Cardiolipin Biosynthesis CL(i-14:0/a-13:0/a-13:0/i-24:0)[rac] (SMP0589800)

Organism: Rattus norvegicus
Category: Metabolite Pathway / Metabolic
Propagated by homology from SMP0358338

Description
Cardiolipin (CL) is an important component of the inner mitochondrial membrane where it constitutes about 20% of the total lipid composition. It is essential for the optimal function of numerous enzymes that are involved in mitochondrial energy metabolism (Wikipedia). Cardiolipin biosynthesis occurs mainly in the mitochondria, but there also exists an alternative synthesis route for CDP-diacylglycerol that takes place in the endoplasmic reticulum. This second route may supplement this pathway. All membrane-localized enzymes are coloured dark green in the image. First, dihydroxyacetone phosphate (or glycerone phosphate) from glycolysis is used by the cytosolic enzyme glycerol-3-phosphate dehydrogenase [NAD(+)] to synthesize sn-glycerol 3-phosphate. Second, the mitochondrial outer membrane enzyme glycerol-3-phosphate acyltransferase esterifies an acyl-group to the sn-1 position of sn-glycerol 3-phosphate to form 1-acyl-sn-glycerol 3-phosphate (lysophosphatidic acid or LPA). Third, the enzyme 1-acyl-sn-glycerol-3-phosphate acyltransferase converts LPA into phosphatidic acid (PA or 1,2-diacyl-sn-glycerol 3-phosphate) by esterifying an acyl-group to the sn-2 position of the glycerol backbone. PA is then transferred to the inner mitochondrial membrane to continue cardiolipin synthesis. Fourth, magnesium-dependent phosphatidate cytidylyltransferase catalyzes the conversion of PA into CDP-diacylglycerol. Fifth, CDP-diacylglycerol--glycerol-3-phosphate 3-phosphatidyltransferase synthesizes phosphatidylglycerophosphate (PGP). Sixth, phosphatidylglycerophosphatase and protein-tyrosine phosphatase dephosphorylates PGP to form phosphatidylglycerol (PG). Last, cardiolipin synthase catalyzes the synthesis of cardiolipin by transferring a phosphatidyl group from a second CDP-diacylglycerol to PG. It requires a divalent metal cation cofactor.

References
PMID 15057822, PMID 22673903, PMID 15489334, PMID 15632090
  Putrescine <=> 4-Aminobutyraldehyde. Putrescine + Pyruvate <=> 4-Aminobutyraldehyde + L-Alanine (R08714, EC 2.6.1.113). Catalysed by putrescine---pyruvate transaminase: E1742_13625.
  L-Noradrenaline <=> 3,4-Dihydroxymandelaldehyde. L-Noradrenaline + H2O + Oxygen <=> 3,4-Dihydroxymandelaldehyde + Ammonia + Hydrogen peroxide (R02532, EC 1.4.3.4). Catalysed by monoamine oxidase: E1742_19355.
  3,4-Dihydroxymandelaldehyde <=> L-Adrenaline. L-Adrenaline + H2O + Oxygen <=> 3,4-Dihydroxymandelaldehyde + Methylamine + Hydrogen peroxide (R02919, EC 1.4.3.4). Catalysed by monoamine oxidase: E1742_19355.
  L-Metanephrine <=> 3-Methoxy-4-hydroxyphenylglycolaldehyde. L-Metanephrine + H2O + Oxygen <=> 3-Methoxy-4-hydroxyphenylglycolaldehyde + Hydrogen peroxide + Methylamine (R04894, EC 1.4.3.4). Catalysed by monoamine oxidase: E1742_19355.
  3,4-Dihydroxymandelaldehyde <=> 3,4-Dihydroxyphenylethyleneglycol. 3,4-Dihydroxyphenylethyleneglycol + NAD+ <=> 3,4-Dihydroxymandelaldehyde + NADH + H+ (R04880, EC 1.1.1.1). Catalysed by S-(hydroxymethyl)glutathione dehydrogenase / alcohol dehydrogenase: E1742_20485, E1742_23855.
  L-Normetanephrine <=> 3-Methoxy-4-hydroxyphenylglycolaldehyde. L-Normetanephrine + H2O + Oxygen <=> 3-Methoxy-4-hydroxyphenylglycolaldehyde + Ammonia + Hydrogen peroxide (R04893, EC 1.4.3.4). Catalysed by monoamine oxidase: E1742_19355.
  Creatinine <=> N-Methylhydantoin. Creatinine + H2O <=> N-Methylhydantoin + Ammonia (R02922, EC 3.5.4.21). Catalysed by cytosine/creatinine deaminase: E1742_10835.
  L-Glutamate 5-semialdehyde <=> L-Glutamate. L-Glutamate 5-semialdehyde + NAD+ + H2O <=> L-Glutamate + NADH + H+ (R00245, EC 1.2.1.88). Catalysed by RHH-type transcriptional regulator, proline utilization regulon repressor / proline dehydrogenase / delta 1-pyrroline-5-carboxylate dehydrogenase: putA.
  UDP-L-arabinose <=> UDP-L-arabinofuranose (R09009, EC 5.4.99.9). Catalysed by UDP-galactopyranose mutase: glf.
  Arabinan <=> L-Arabinose. Arabinan + H2O <=> Arabinan + L-Arabinose (R01762, EC 3.2.1.55). Catalysed by alpha-L-arabinofuranosidase: E1742_06250.
  Raffinose <=> Sucrose. Raffinose + H2O <=> D-Galactose + Sucrose (R01103, EC 3.2.1.22). Catalysed by alpha-galactosidase: E1742_07720.
  Melibiose <=> D-Glucose. Melibiose + H2O <=> D-Galactose + D-Glucose (R01101, EC 3.2.1.22). Catalysed by alpha-galactosidase: E1742_07720.
  D-Gal alpha 1->6D-Gal alpha 1->6D-Glucose <=> D-Galactose. D-Gal alpha 1->6D-Gal alpha 1->6D-Glucose + H2O <=> D-Galactose + Melibiose (R05549, EC 3.2.1.22). Catalysed by alpha-galactosidase: E1742_07720.
  Raffinose <=> Stachyose. Stachyose + H2O <=> Raffinose + D-Galactose (R03634, EC 3.2.1.22). Catalysed by alpha-galactosidase: E1742_07720.
  sn-Glycerol 3-phosphate <=> Glycerone phosphate. sn-Glycerol 3-phosphate + NAD+ <=> Glycerone phosphate + NADH + H+ (R00842, EC 1.1.1.94). Catalysed by glycerol-3-phosphate dehydrogenase (NAD(P)+): E1742_17845.
  sn-Glycerol 3-phosphate <=> Glycerone phosphate. sn-Glycerol 3-phosphate + NADP+ <=> Glycerone phosphate + NADPH + H+ (R00844, EC 1.1.1.94). Catalysed by glycerol-3-phosphate dehydrogenase (NAD(P)+): E1742_17845.
  sn-Glycerol 3-phosphate <=> Glycerol. ATP + Glycerol <=> ADP + sn-Glycerol 3-phosphate (R00847, EC 2.7.1.30). Catalysed by glycerol kinase: glpK (E1742_11495).
  sn-Glycerol 3-phosphate <=> Glycerone phosphate. sn-Glycerol 3-phosphate + FAD <=> Glycerone phosphate + FADH2 (R00848, EC 1.1.5.3). Catalysed by glycerol-3-phosphate dehydrogenase: E1742_01840, E1742_07105, E1742_11530.
  sn-Glycerol 3-phosphate <=> 1-Acyl-sn-glycerol 3-phosphate. Acyl phosphate + sn-Glycerol 3-phosphate <=> 1-Acyl-sn-glycerol 3-phosphate + Orthophosphate (R12241, EC 2.3.1.275). Catalysed by acyl phosphate:glycerol-3-phosphate acyltransferase: plsY (E1742_11720).
  Acylglycerone phosphate <=> O-Alkylglycerone phosphate. Acylglycerone phosphate + Long-chain alcohol <=> O-Alkylglycerone phosphate + Long-chain acid anion (R04311, EC 2.5.1.26). Catalysed by alkyldihydroxyacetonephosphate synthase: E1742_07110.
  1-Organyl-2-lyso-sn-glycero-3-phosphocholine <=> 1-Radyl-2-acyl-sn-glycero-3-phosphocholine. 1-Radyl-2-acyl-sn-glycero-3-phosphocholine + H2O <=> 1-Organyl-2-lyso-sn-glycero-3-phosphocholine + Carboxylate (R07387, EC 3.1.1.4). Catalysed by phospholipase A1/A2: E1742_02785.
  1,2-Diacyl-sn-glycerol <=> Phosphatidate. ATP + 1,2-Diacyl-sn-glycerol <=> ADP + Phosphatidate (R02240, EC 2.7.1.107). Catalysed by diacylglycerol kinase (ATP): E1742_10295.
  N-Acetyl-D-glucosamine 6-phosphate <=> D-Glucosamine 6-phosphate. N-Acetyl-D-glucosamine 6-phosphate + H2O <=> D-Glucosamine 6-phosphate + Acetate (R02059, EC 3.5.1.25). Catalysed by N-acetylglucosamine-6-phosphate deacetylase: nagA (E1742_22715).
  N-Acetyl-D-glucosamine 6-phosphate <=> N-Acetylmuramic acid 6-phosphate. (R)-Lactate + N-Acetyl-D-glucosamine 6-phosphate <=> N-Acetylmuramic acid 6-phosphate + H2O (R08555, EC 4.2.1.126). Catalysed by N-acetylmuramic acid 6-phosphate etherase: murQ (E1742_16615).
A KEGG organism pathway
Organism: Flavobacterium sp. CLA17 (Prokaryotes > Bacteria > Bacteroidota > Flavobacterium)
Only part of this genome's gene assignments is listed here.

Reaction sequence 1
(1) Acetyl-CoA + Oxaloacetate <=> Citrate. Reaction R00351. No gene of this genome is placed on this step.
(2) Citrate <=> cis-Aconitate. Reaction R01325. No gene of this genome is placed on this step.
(3) cis-Aconitate <=> Isocitrate. Reaction R01900. No gene of this genome is placed on this step.
(4) Isocitrate => Glyoxylate. Isocitrate <=> Succinate + Glyoxylate (R00479, EC 4.1.3.1). Catalysed by isocitrate/methylisocitrate lyase: aceA (HAV12_020200).
(5) Acetyl-CoA + Glyoxylate <=> (S)-Malate. (S)-Malate + CoA <=> Acetyl-CoA + H2O + Glyoxylate (R00472, EC 2.3.3.9). Catalysed by malate synthase: aceB (HAV12_020205).
(6) (S)-Malate <=> Oxaloacetate. (S)-Malate + NAD+ <=> Oxaloacetate + NADH + H+ (R00342, EC 1.1.1.37). Catalysed by malate dehydrogenase: mdh (HAV12_017485).

Further reactions
- Acetyl-CoA => Acetoacetyl-CoA. 2 Acetyl-CoA <=> CoA + Acetoacetyl-CoA (R00238, EC 2.3.1.9). Catalysed by acetyl-CoA C-acetyltransferase: HAV12_007675.
- (2S)-Ethylmalonyl-CoA <=> (2R)-Ethylmalonyl-CoA (R09979, EC 5.1.99.1). Catalysed by methylmalonyl-CoA/ethylmalonyl-CoA epimerase: mce (HAV12_002470).
- (S)-Methylmalonyl-CoA => (R)-Methylmalonyl-CoA. (R)-Methylmalonyl-CoA <=> (S)-Methylmalonyl-CoA (R02765, EC 5.1.99.1). Catalysed by methylmalonyl-CoA/ethylmalonyl-CoA epimerase: mce.
- Hydrogen peroxide => Oxygen. 2 Hydrogen peroxide <=> Oxygen + 2 H2O (R00009, EC 1.11.1.6). Catalysed by catalase: HAV12_010445, HAV12_013265.
- Glycine => Ammonia. Glycine + Tetrahydrofolate + NAD+ <=> 5,10-Methylenetetrahydrofolate + Ammonia + CO2 + NADH + H+ (R01221, EC 1.4.1.27). Catalysed by glycine cleavage system P protein (glycine dehydrogenase): gcvP (HAV12_003695); dihydrolipoyl dehydrogenase: lpdA (HAV12_007435), lpdA (HAV12_018115); glycine cleavage system T protein (aminomethyltransferase): gcvT (HAV12_016150); glycine cleavage system H protein: gcvH (HAV12_020630).
- L-Glutamate => L-Glutamine. ATP + L-Glutamate + Ammonia <=> ADP + Orthophosphate + L-Glutamine (R00253, EC 6.3.1.2). Catalysed by glutamine synthetase: HAV12_017145.
- Acetate => Acetyl-CoA. ATP + Acetate + CoA <=> AMP + Diphosphate + Acetyl-CoA (R00235, EC 6.2.1.1). Catalysed by acetyl-CoA synthetase: acs (HAV12_012235).
- N-Formylderivatives => Formate. 10-Formyltetrahydrofolate + H2O <=> Formate + Tetrahydrofolate (R00944, EC 3.5.1.10). Catalysed by formyltetrahydrofolate deformylase: purU (HAV12_017230).

This pathway is Glyoxylate and dicarboxylate metabolism - Flavobacterium sp. CLA17.
KEGG pathway flav00630
Class: Metabolism > Carbohydrate metabolism

Modules complete in this genome
- Glyoxylate cycle (M00012)
- Glycine cleavage system (M00621)
One subsystem of SRR9220469.asm1 (Gibbons-Lab/2021_microbiome_course_data), a genome-scale metabolic model of an organism or community that the file does not name: 7 reactions and 6 genes.
The model file names no subsystems; reactions are grouped by the subsystem or pathway that their identifiers have in BiGG, VMH, KEGG or MetaCyc.

1. ALAS
   Glycine + H+ + Succinyl-CoA ⇌ 5-Amino-4-oxopentanoate + CO2 + Coenzyme A  (cytosol)

2. CHOLD3
   Choline + Nicotinamide adenine dinucleotide phosphate → Betaine aldehyde + H+ + Nicotinamide adenine dinucleotide phosphate - reduced  (cytosol)
   Genes: k141_19_262 or k141_19_350

3. Glycine-cleavage complex, EC 1.4.4.2
   Glycine + H+ + Lipoylprotein S2X → S Aminomethyldihydrolipoylprotein CH6NS2X + CO2  (cytosol)
   Genes: k141_6_45

4. 2-Oxobutanoate dehydrogenase, cytosolic
   2-Oxobutanoate + Coenzyme A + Nicotinamide adenine dinucleotide → CO2 + Nicotinamide adenine dinucleotide - reduced + Propanoyl-CoA  (cytosol)
   Genes: k141_1_532

5. SERDA
   L-Serine → 2-aminoprop-2-enoate + H2O + H+  (cytosol)
   Genes: k141_1_209

6. APDH
   2-aminoprop-2-enoate + H2O + H+ → Ammonium + Pyruvate  (cytosol)

7. L-serine ammonia-lyase, EC 4.3.1.15, 4.3.1.17, 4.3.1.19
   L-Serine → H+ + Ammonia + Pyruvate  (cytosol)
   Genes: k141_10_4

Subsystem: Glycine, serine and threonine metabolism
Boundary reactions, cytosol, leaves the system: 4-Hydroxy-benzyl alcohol; 5-deoxyribose; 5-Methylthio-D-ribose; S-Adenosyl-4-methylthio-2-oxobutanoate; glycolaldehyde; Hydroquinone; Sodium; Biotin; 5-Deoxyadenosine; glycine betaine; KDO(2)-lipid IV(A) with laurate; [ThiS protein].

Boundary reactions, cytosol, both ways: 4,5-dihydroxy-2,3-pentanedione; Produced biomass; 5,6-Dimethylbenzimidazole; Sulfur; Thiocarboxy-[ThiS protein].

Boundary reactions, extracellular space, both ways: 1,5-Diaminopentane; 1-hydroxy S-ibuprofen; 1-hydroxy S-ibuprofen-glucuronide; 1-OH-midazolam-glucuronide; 1-OH-midazolam; 2-Dehydro-3-deoxy-D-gluconate; 2-Demethylmenaquinone 8; 2-hydroxy-atorvastatin-acid / ortho-hydroxy-atorvastatin acid; 2-hydroxy-atorvastatin-acyl-glucuronide; 2-hydroxy-atorvastatin-lactone / ortho-hydroxy-atorvastatin lactone; 2-hydroxy-atorvastatin-lactone-glucuronide; 2-hydroxy-S-ibuprofen; 2-hydroxy S-ibuprofen-glucuronide; 2-Hydroxyphenylacetate; 2-Oxobutanoate; 2-Hydroxycarbamazepine; 2-Hydroxy Carbamazepine Glucuronide; 2-Hydroxymetronidazole; 2-Hydroxymetronidazole Glucuronide; 3-hydroxy S-ibuprofen; 3-hydroxy S-ibuprofen-glucuronide; 3-methoxy-acetaminophen; 3-Hydroxycarbamazepine; 3-Hydroxy Carbamazepine Glucuronide; 3-Hydroxydesloratadine; 3-Hydroxydesloratadine Glucuronide; 3-Hydroxy N-Desethylamiodarone (3-Hydroxy_MDEA) (M8); 3-Hydroxy N-Desethylamiodarone Glucuronide (3-Hydroxy_MDEA_Glc) (M15); 3-Hydroxymorphinan; 3-Hydroxymorphinan O-Glucuronide; 4-Aminobutanoate; 4-Aminobenzoate; 4-Dehydroxytempol; 4-Dehydroxytempol 1-O-Glucuronide; 4-OH-midazolam-glucuronide; 4-Hydroxydiclofenac; 4-Hydroxydiclofenac Glucuronide; 4-Hydroxybenzyl Ketoprofen; 4-Hydroxybenzyl Ketoprofen Glucuronide; 4-Hydroxy Levamisole (M1); 4-Hydroxy Levamisole Glucuronide; 4-Hydroxymethamphetamine; 4-Hydroxymethamphetamine Glucuronide; 4-Hydroxypropanolol; 4-Hydroxypropranolol Glucuronide; 4-Hydroxytriazolam; 4-Hydroxy Triazolam Glucuronide; 4-Hydroxyvoriconazole; 4-Hydroxyvoriconazole Glucuronide; 4-OH-midazolam; 5-Aminosalicylic Acid (Mesalamine); 5-Fluorouracil; 5-Methyltetrahydrofolate; 5-Hydroxy-Sulfapyridine; 5-Hydroxy-Sulfapyridine-O-Glucuronide; 5-hydroxy-fluvastatin; 5-hydroxy-fluvastatin-glucuronide; 6-beta-OH-gliclazide; 6-beta-OH-gliclazide-glucuronide; 6-hydroxy-fluvastatin; 6-hydroxy-fluvastatin-glucuronide; 7-beta-OH-gliclazide; 7-beta-OH-gliclazide-glucuronide; 7-Dehydrochenodeoxycholate; 3alpha,12alpha-Dihydroxy-7-oxo-5beta-cholanate; 7-hydroxy-Efavirenz; 7-hydroxy-Efavirenz Glucuronide; 8,14-Dihydroxyefavirenz; 8,14-Dihydroxyefavirenz Glucuronide; 8-hydroxy-Efavirenz; 8-hydroxy-Efavirenz Glucuronide; chenodeoxycholate; L-cysteate(1-); N-Hydroxylated Phenacetin; N-Hydroxylated Phenacetin Glucuronide; R-6-Hydroxywarfarin; R-6-Hydroxywarfarin Glucuronate; R-7-Hydroxywarfarin; R-7-Hydroxy Warfarin Glucuronate; R-8-Hydroxywarfarin; R-8-Hydroxywarfarin Glucuronate; S-4-Hydroxywarfarin; S-4-Hydroxywarfarin Glucuronate; S-6-Hydroxywarfarin; S-6-Hydroxywarfarin Glucuronate; Acetate; N-Acetyl-5-Aminosalicylic Acid; Acetyl 4-Aminobenzoylglycine; Acetyl 4-Aminobenzoylglycine Glucuronide; Acetoacetate; Acetaldehyde; N-acetyl-D-glucosamine; N-Acetylisoniazid; acetaminophen/ paracetamol; Acetaminophen Glucuronide; Acetaminophen glucuronide; Adenosine; Adenosylcobalamin; 2-Oxoglutarate; D-alanine; L-alanine; L-alanyl-L-aspartate; L-alanyl-L-glutamine; L-alanyl-L-glutamate; L-alanylglycine; L-alanyl-L-histidine; L-alanyl-L-leucine; L-alanyl-L-threonine; Allantoin; 4-Hydroxyalprazolam; 4-Hydroxyalprazolam Glucuronide; Alpha-Hydroxyalprazolam; Alpha-Hydroxyalprazolam Glucuronide; Desmethylalfentanil (AM14); Desmethylalfentanil Glucuronide (AM14 Glucuronide); AM1c (cyclosporine); AM1c-glucuronide (cyclosporine); N-(4-Hydroxyphenyl)Propanamide (AM5); N-(4-Hydroxyphenyl)Propanamide Glucuronide (AM5 Glucuronide); Desmethylnoralfentanil (AM6); Desmethylnoralfentanil Glucuronide (AM6 Glucuronide); Amiodarone; Carboxylamiodarone (M12); Carboxylamiodarone Glucuronide (M19); Amiodarone Glucuronide (M16); 4-Aminobenzoylglycine; 4-Aminobenzoylglycine Glucuronide; Oxidation Product Of M3 M6; Amantadine M6 Glucuronide; L-arabinose; Arbutin; L-arginine; L-asparagine; L-aspartate; atorvastatin-acid; atorvastatin-acyl-glucuronide / G2; atorvastatin-ether-glucuronide -G1; atorvastatin-lactone; atorvastatin-lactone-ether-glucuronide / G3; (Bis-(P-Hydroxyphenyl)-Pyridyl-2-Methane; Bis-(P-Hydroxy-Phenyl)-Pyridyl-2-Methane Glucuronide; BILR 355; BILR M10; BILR M12; BILR M14; BILR M15; BILR M16; BILR M7; Bosentan; Bosentan Glucuronide.
De Novo Triacylglycerol Biosynthesis TG(i-20:0/13:0/i-13:0) (SMP0107335, PW108376)

Organism: Rattus norvegicus
Category: Metabolic

Description:
A triglyceride (TG, triacylglycerol, TAG, or triacylglyceride) is an ester derived from glycerol and three fatty acids. Triglycerides are the main constituents of body fat in humans and other animals, as well as vegetable fat. They are also present in the blood to enable the bidirectional transference of adipose fat and blood glucose from the liver, and are a major component of human skin oils (Wikipedia). De novo biosynthesis of triglycerides is also known as the phosphatidic acid pathway, and it is mainly associated with the liver and adipose tissue. All membrane-localized enzymes are coloured dark green in the image. First, dihydroxyacetone phosphate (or glycerone phosphate) from glycolysis is used by the cytosolic enzyme glycerol-3-phosphate dehydrogenase [NAD(+)] to synthesize sn-glycerol 3-phosphate. Second, the mitochondrial outer membrane enzyme glycerol-3-phosphate acyltransferase esterifies an acyl-group to the sn-1 position of sn-glycerol 3-phosphate to form 1-acyl-sn-glycerol 3-phosphate (lysophosphatidic acid or LPA). The next three steps are localized to the endoplasmic reticulum membrane. The enzyme 1-acyl-sn-glycerol-3-phosphate acyltransferase converts LPA into phosphatidic acid (1,2-diacyl-sn-glycerol 3-phosphate) by esterifying an acyl-group to the sn-2 position of the glycerol backbone. Next, magnesium-dependent phosphatidate phosphatase catalyzes the conversion of phosphatidic acid into diacylglycerol. Last, the enzyme diacylglycerol O-acyltransferase synthesizes triacylglycerol from diacylglycerol and a fatty acyl-CoA.

Steps:
1. NADH + Dihydroxyacetone phosphate + Hydrogen Ion => NAD + Glycerol 3-phosphate; catalysed by Glycerol-3-phosphate dehydrogenase [NAD(+)], cytoplasmic (Gpd1l)
2. Isoeicosanoyl-CoA + Glycerol 3-phosphate => Coenzyme A + LPA(i-20:0/0:0); catalysed by Glycerol-3-phosphate acyltransferase 2, mitochondrial (Gpat2)
3. Transport: LPA(i-20:0/0:0) [Mitochondrial Outer Membrane] => LPA(i-20:0/0:0) [Endoplasmic Reticulum Membrane]
4. LPA(i-20:0/0:0) + Tridecanoyl-CoA => Coenzyme A + PA(i-20:0/13:0); catalysed by 1-acylglycerol-3-phosphate O-acyltransferase 1
5. Water + PA(i-20:0/13:0) => DG(i-20:0/13:0/0:0) + Phosphate; catalysed by Lipin 2
6. DG(i-20:0/13:0/0:0) + Isotridecanoyl-CoA => Coenzyme A + TG(i-20:0/13:0/i-13:0); catalysed by Diacylglycerol O-acyltransferase (Dgat1)

Linked pathways:
Glycolysis via Dihydroxyacetone phosphate

Proteins:
Glycerol-3-phosphate dehydrogenase [NAD(+)] (Gpd1l, D3ZAP9); Glycerol-3-phosphate acyltransferase 2, mitochondrial (Gpat2, D3ZI76); 1-acylglycerol-3-phosphate O-acyltransferase 1; Lipin 2; Diacylglycerol O-acyltransferase 1 (Dgat1, Q9ERM3)

Metabolites:
Coenzyme A; DG(i-20:0/13:0/0:0); Dihydroxyacetone phosphate; Glycerol 3-phosphate; Hydrogen Ion; Isoeicosanoyl-CoA; Isotridecanoyl-CoA; LPA(i-20:0/0:0); NAD; NADH; PA(i-20:0/13:0); Phosphate; TG(i-20:0/13:0/i-13:0); Tridecanoyl-CoA; Water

····················

### [Work task]
Copy out each line of the records where the word "alcohol" appears.

### [Final answer]
  3,4-Dihydroxymandelaldehyde <=> 3,4-Dihydroxyphenylethyleneglycol. 3,4-Dihydroxyphenylethyleneglycol + NAD+ <=> 3,4-Dihydroxymandelaldehyde + NADH + H+ (R04880, EC 1.1.1.1). Catalysed by S-(hydroxymethyl)glutathione dehydrogenase / alcohol dehydrogenase: E1742_20485, E1742_23855.
  Acylglycerone phosphate <=> O-Alkylglycerone phosphate. Acylglycerone phosphate + Long-chain alcohol <=> O-Alkylglycerone phosphate + Long-chain acid anion (R04311, EC 2.5.1.26). Catalysed by alkyldihydroxyacetonephosphate synthase: E1742_07110.
Boundary reactions, cytosol, leaves the system: 4-Hydroxy-benzyl alcohol; 5-deoxyribose; 5-Methylthio-D-ribose; S-Adenosyl-4-methylthio-2-oxobutanoate; glycolaldehyde; Hydroquinone; Sodium; Biotin; 5-Deoxyadenosine; glycine betaine; KDO(2)-lipid IV(A) with laurate; [ThiS protein].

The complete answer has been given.